Background
The global urban population is poised to grow by 2.5 billion over the next 30 years, and urban land is expected to expand to accommodate them - up to triple its 2015 extent by 2050. Urban land conversions are expected to be an increasingly prominent driver of habitat and biodiversity loss over this period. Mitigating these impacts urgently requires an improved understanding of where and how these biodiversity losses might occur.
Here we use a recently developed suite of new land-use projections to provide an assessment of the habitat lost to land-use change, and urban land expansion specifically, for 30,393 species of terrestrial vertebrates 2015 -2050. Within each species' known range we identify suitable habitat - termed Habitat-suitable Range (HSR) - based on habitat preferences and elevation, and project how this will change in the future.
The assessment identifies global urban impact hotspots by assessing the impacts of individual clusters of urban land.
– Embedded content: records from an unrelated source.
Pyruvate metabolism in Megasphaera sp. NM10
Subsystem of 1273103.0 (lanl/friendlyNets), a genome-scale metabolic model of Megasphaera sp. NM10. It holds 6 reactions and 6 genes.
The model file names no subsystems; reactions are grouped by the subsystem or pathway that their identifiers have in BiGG, VMH, KEGG or MetaCyc.

1. oxaloacetate carboxy-lyase (pyruvate-forming) (rxn00162_c0), EC 1.1.1.38, 1.1.1.40, 4.1.1.112
   Oxaloacetate + H+ → CO2 + Pyruvate  (cytosol)
   Genes: EPP18205.1

2. ATP:pyruvate,water phosphotransferase (rxn00147_c0), EC 2.7.9.2
   H2O + ATP + Pyruvate → Phosphate + AMP + Phosphoenolpyruvate + 3 H+  (cytosol)
   Genes: EPP17981.1

3. (S)-Lactate:ferricytochrome-c 2-oxidoreductase (rxn00145_c0), EC 1.1.2.3
   2 Cytochrome c3+ + L-Lactate ⇌ 2 Cytochrome c2+ + Pyruvate + 2 H+  (cytosol)
   Genes: EPP14412.1

4. (S)-lactaldehyde:NAD+ oxidoreductase (rxn01053_c0), EC 1.2.1.-, 1.2.1.21, 1.2.1.22
   L-Lactaldehyde + H2O + NAD ⇌ NADH + 2 H+ + L-Lactate  (cytosol)
   Genes: EPP18179.1

5. (S)-Malate:NADP+ oxidoreductase(oxaloacetate-decarboxylating) (rxn00161_c0), EC 1.1.1.40
   NADP + L-Malate → NADPH + CO2 + Pyruvate  (cytosol)
   Genes: EPP18128.1

6. (R)-S-Lactoylglutathione methylglyoxal-lyase (isomerizing) (rxn01834_c0), EC 4.4.1.5
   (R)-S-Lactoylglutathione ⇌ 2-Oxopropanal + GSH  (cytosol)
   Genes: EPP15755.1
Long-Chain-Fatty-Acid---Coa Ligase (No1) | 0.0095785 prot_O60488 [extracellular] + pmet_r1251 [endoplasmic reticulum] -> AMP [endoplasmic reticulum] + PPi [endoplasmic reticulum] + (2E)-hexadecenoyl-CoA [endoplasmic reticulum] | several | - | ACSL4 | -
Long-Chain-Fatty-Acid---Coa Ligase (No2) | 0.0095785 prot_O95573 [extracellular] + pmet_r1251 [endoplasmic reticulum] -> AMP [endoplasmic reticulum] + PPi [endoplasmic reticulum] + (2E)-hexadecenoyl-CoA [endoplasmic reticulum] | several | - | ACSL3 | -
Long-Chain-Fatty-Acid---Coa Ligase (No3) | 0.0095785 prot_Q5FVE4 [extracellular] + pmet_r1251 [endoplasmic reticulum] -> AMP [endoplasmic reticulum] + PPi [endoplasmic reticulum] + (2E)-hexadecenoyl-CoA [endoplasmic reticulum] | several | - | ACSBG2 | -
Long-Chain-Fatty-Acid---Coa Ligase (No4) | 0.0095785 prot_O14975 [extracellular] + pmet_r1251 [endoplasmic reticulum] -> AMP [endoplasmic reticulum] + PPi [endoplasmic reticulum] + (2E)-hexadecenoyl-CoA [endoplasmic reticulum] | several | - | SLC27A2 | -
Long-Chain-Fatty-Acid---Coa Ligase (No5) | 0.0095785 prot_P33121 [extracellular] + pmet_r1251 [endoplasmic reticulum] -> AMP [endoplasmic reticulum] + PPi [endoplasmic reticulum] + (2E)-hexadecenoyl-CoA [endoplasmic reticulum] | several | - | ACSL1 | -
Long-Chain-Fatty-Acid---Coa Ligase (No6) | 0.0095785 prot_Q9UKU0 [extracellular] + pmet_r1251 [endoplasmic reticulum] -> AMP [endoplasmic reticulum] + PPi [endoplasmic reticulum] + (2E)-hexadecenoyl-CoA [endoplasmic reticulum] | several | - | ACSL6 | -
Long-Chain-Fatty-Acid---Coa Ligase (No7) | 0.0095785 prot_Q9ULC5 [extracellular] + pmet_r1251 [endoplasmic reticulum] -> AMP [endoplasmic reticulum] + PPi [endoplasmic reticulum] + (2E)-hexadecenoyl-CoA [endoplasmic reticulum] | several | - | ACSL5 | -
Long-Chain-Fatty-Acid---Coa Ligase (arm) | ATP + CoA + 8 H+ + stearidonic acid -> pmet_r1253 | endoplasmic reticulum | - | ACSL4 or ACSL3 or ACSBG2 or SLC27A2 or ACSL1 or ACSL6 or ACSL5 | -
Long-Chain-Fatty-Acid---Coa Ligase (No1) | 0.0095785 prot_O60488 [extracellular] + pmet_r1253 [endoplasmic reticulum] -> AMP [endoplasmic reticulum] + PPi [endoplasmic reticulum] + stearoyl-CoA [endoplasmic reticulum] | several | - | ACSL4 | -
Long-Chain-Fatty-Acid---Coa Ligase (No2) | 0.0095785 prot_O95573 [extracellular] + pmet_r1253 [endoplasmic reticulum] -> AMP [endoplasmic reticulum] + PPi [endoplasmic reticulum] + stearoyl-CoA [endoplasmic reticulum] | several | - | ACSL3 | -
Long-Chain-Fatty-Acid---Coa Ligase (No3) | 0.0095785 prot_Q5FVE4 [extracellular] + pmet_r1253 [endoplasmic reticulum] -> AMP [endoplasmic reticulum] + PPi [endoplasmic reticulum] + stearoyl-CoA [endoplasmic reticulum] | several | - | ACSBG2 | -
Long-Chain-Fatty-Acid---Coa Ligase (No4) | 0.0095785 prot_O14975 [extracellular] + pmet_r1253 [endoplasmic reticulum] -> AMP [endoplasmic reticulum] + PPi [endoplasmic reticulum] + stearoyl-CoA [endoplasmic reticulum] | several | - | SLC27A2 | -
Long-Chain-Fatty-Acid---Coa Ligase (No5) | 0.0095785 prot_P33121 [extracellular] + pmet_r1253 [endoplasmic reticulum] -> AMP [endoplasmic reticulum] + PPi [endoplasmic reticulum] + stearoyl-CoA [endoplasmic reticulum] | several | - | ACSL1 | -
Long-Chain-Fatty-Acid---Coa Ligase (No6) | 0.0095785 prot_Q9UKU0 [extracellular] + pmet_r1253 [endoplasmic reticulum] -> AMP [endoplasmic reticulum] + PPi [endoplasmic reticulum] + stearoyl-CoA [endoplasmic reticulum] | several | - | ACSL6 | -
Long-Chain-Fatty-Acid---Coa Ligase (No7) | 0.0095785 prot_Q9ULC5 [extracellular] + pmet_r1253 [endoplasmic reticulum] -> AMP [endoplasmic reticulum] + PPi [endoplasmic reticulum] + stearoyl-CoA [endoplasmic reticulum] | several | - | ACSL5 | -
Long-Chain-Fatty-Acid---Coa Ligase (arm) | ATP + CoA + linolenate -> pmet_r1259 | endoplasmic reticulum | - | ACSL4 or ACSL3 or ACSBG2 or SLC27A2 or ACSL1 or ACSL6 or ACSL5 | -
Long-Chain-Fatty-Acid---Coa Ligase (No1) | 0.0095785 prot_O60488 [extracellular] + pmet_r1259 [endoplasmic reticulum] -> AMP [endoplasmic reticulum] + gamma-linolenoyl-CoA [endoplasmic reticulum] + PPi [endoplasmic reticulum] | several | - | ACSL4 | -
RE3103R (arm) | gamma-linolenoyl-CoA + H+ + malonyl-CoA -> pmet_RE3103R | endoplasmic reticulum | - | ELOVL5 or ELOVL1 or ELOVL6 or ELOVL2 | -
RE3103R (No1) | 0.00010288 prot_Q9NYP7 [extracellular] + pmet_RE3103R [endoplasmic reticulum] -> CO2 [endoplasmic reticulum] + CoA [endoplasmic reticulum] + 3-oxo-dihomo-gamma-linolenoyl-CoA [endoplasmic reticulum] | several | - | ELOVL5 | -
RE3103R (No2) | 0.00010288 prot_Q9BW60 [extracellular] + pmet_RE3103R [endoplasmic reticulum] -> CO2 [endoplasmic reticulum] + CoA [endoplasmic reticulum] + 3-oxo-dihomo-gamma-linolenoyl-CoA [endoplasmic reticulum] | several | - | ELOVL1 | -
RE3103R (No3) | 0.00010288 prot_Q9H5J4 [extracellular] + pmet_RE3103R [endoplasmic reticulum] -> CO2 [endoplasmic reticulum] + CoA [endoplasmic reticulum] + 3-oxo-dihomo-gamma-linolenoyl-CoA [endoplasmic reticulum] | several | - | ELOVL6 | -
RE3103R (No4) | 0.00010288 prot_Q9NXB9 [extracellular] + pmet_RE3103R [endoplasmic reticulum] -> CO2 [endoplasmic reticulum] + CoA [endoplasmic reticulum] + 3-oxo-dihomo-gamma-linolenoyl-CoA [endoplasmic reticulum] | several | - | ELOVL2 | -
Long-Chain-Fatty-Acid---Coa Ligase (No2) | 0.0095785 prot_O95573 [extracellular] + pmet_r1259 [endoplasmic reticulum] -> AMP [endoplasmic reticulum] + gamma-linolenoyl-CoA [endoplasmic reticulum] + PPi [endoplasmic reticulum] | several | - | ACSL3 | -
Long-Chain-Fatty-Acid---Coa Ligase (No3) | 0.0095785 prot_Q5FVE4 [extracellular] + pmet_r1259 [endoplasmic reticulum] -> AMP [endoplasmic reticulum] + gamma-linolenoyl-CoA [endoplasmic reticulum] + PPi [endoplasmic reticulum] | several | - | ACSBG2 | -
Long-Chain-Fatty-Acid---Coa Ligase (No4) | 0.0095785 prot_O14975 [extracellular] + pmet_r1259 [endoplasmic reticulum] -> AMP [endoplasmic reticulum] + gamma-linolenoyl-CoA [endoplasmic reticulum] + PPi [endoplasmic reticulum] | several | - | SLC27A2 | -
Long-Chain-Fatty-Acid---Coa Ligase (No5) | 0.0095785 prot_P33121 [extracellular] + pmet_r1259 [endoplasmic reticulum] -> AMP [endoplasmic reticulum] + gamma-linolenoyl-CoA [endoplasmic reticulum] + PPi [endoplasmic reticulum] | several | - | ACSL1 | -
Long-Chain-Fatty-Acid---Coa Ligase (No6) | 0.0095785 prot_Q9UKU0 [extracellular] + pmet_r1259 [endoplasmic reticulum] -> AMP [endoplasmic reticulum] + gamma-linolenoyl-CoA [endoplasmic reticulum] + PPi [endoplasmic reticulum] | several | - | ACSL6 | -
Long-Chain-Fatty-Acid---Coa Ligase (No7) | 0.0095785 prot_Q9ULC5 [extracellular] + pmet_r1259 [endoplasmic reticulum] -> AMP [endoplasmic reticulum] + gamma-linolenoyl-CoA [endoplasmic reticulum] + PPi [endoplasmic reticulum] | several | - | ACSL5 | -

The urban clusters are contiguous units of urban land, independent of administrative boundaries estimated to be at least 400 km2 in size in 2050. Urban land expansion within the hotspot clusters are responsible for 70 - 75% of the predicted HSR lost to urban expansion amongst the most heavily impacted species, but collectively represent around one-third of predicted new urban land.
We assess the impacts to species across three Shared Socioeconomic Pathway (SSP) scenarios representing plausible global development pathways. We compare a sustainability scenario (SSP1), a regional rivalry scenario (SSP3) and a fossil fueled development scenario (SSP5). The three SSPs differ both in terms of expected urbanization rates, and pressures on habitat.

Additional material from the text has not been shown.